В авиации спирт расходовался тоннами, но человек воюющий при этом оставался в стороне и был вынужден устраивать себе сто граммов как сумеет. У одних густо, у других пусто. В экстренном случае за пятьдесят чеков водку можно было купить у солдат, в автобате. Иногда водкой рассчитывались вместо денег…

…Зашел Саша Ласницкий.

— Забирай назад свою настенную пехоту! Вы улетели, эти кровососы перебрались к нам.

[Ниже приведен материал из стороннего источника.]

AMP biosynthesis via de novo pathway in Mycobacterium gastri

Class: Purine metabolism. Proteins placed by automatic annotation (unreviewed entries).

Sub-pathway: AMP from IMP
Step 1 of 2: adenylosuccinate synthase (EC 6.3.4.4). Genes: purA (AWC07_07260, A0A1X1VII0)
  IMP + L-aspartate + GTP = N(6)-(1,2-dicarboxyethyl)-AMP + GDP + phosphate + 2 H(+) [RHEA:15753]
Step 2 of 2: adenylosuccinate lyase (EC 4.3.2.2). Genes: AWC07_19805 (A0A1X1URD6)
  N(6)-(1,2-dicarboxyethyl)-AMP = fumarate + AMP [RHEA:16853]
  (2S)-2-[5-amino-1-(5-phospho-beta-D-ribosyl)imidazole-4-carboxamido]succinate = 5-amino-1-(5-phospho-beta-D-ribosyl)imidazole-4-carboxamide + fumarate [RHEA:23920]
AMP biosynthesis via de novo pathway in Marinithermofilum abyssi

Class: Purine metabolism. Proteins placed by automatic annotation (unreviewed entries).

Sub-pathway: AMP from IMP
Step 1 of 2: adenylosuccinate synthase (EC 6.3.4.4). Genes: purA (GCM10011571_03750, A0A8J2YA47)
  IMP + L-aspartate + GTP = N(6)-(1,2-dicarboxyethyl)-AMP + GDP + phosphate + 2 H(+) [RHEA:15753]
Step 2 of 2: adenylosuccinate lyase (EC 4.3.2.2). Genes: purB (GCM10011571_08980, A0A8J2YBZ8)
  (2S)-2-[5-amino-1-(5-phospho-beta-D-ribosyl)imidazole-4-carboxamido]succinate = 5-amino-1-(5-phospho-beta-D-ribosyl)imidazole-4-carboxamide + fumarate [RHEA:23920]
  N(6)-(1,2-dicarboxyethyl)-AMP = fumarate + AMP [RHEA:16853]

— Ага! А говорил — одесситы несъедобны?

Саша недоверчиво поморщил лоб, оглядывая наши стены.

— Бери летную книжку, пойдем к Санникову. «Они хотят» тебя лицезреть…

Санников сидел в классе летной подготовки. Сам подошел к нам, ухватил мою руку, отлетевшую от виска, сжал так, словно хотел испытать ее на прочность. Пепельные волосы, обильно пробитые сединой, насмешливые глаза с бледной голубизной, какая бывает у только что разбавленного спирта-сырца. Наверное, его лицо с правильными чертами и носом с легкой горбинкой годилось бы для натуры: взгляд аса пронзает голубые выси из-под ладони, приставленной ко лбу козырьком…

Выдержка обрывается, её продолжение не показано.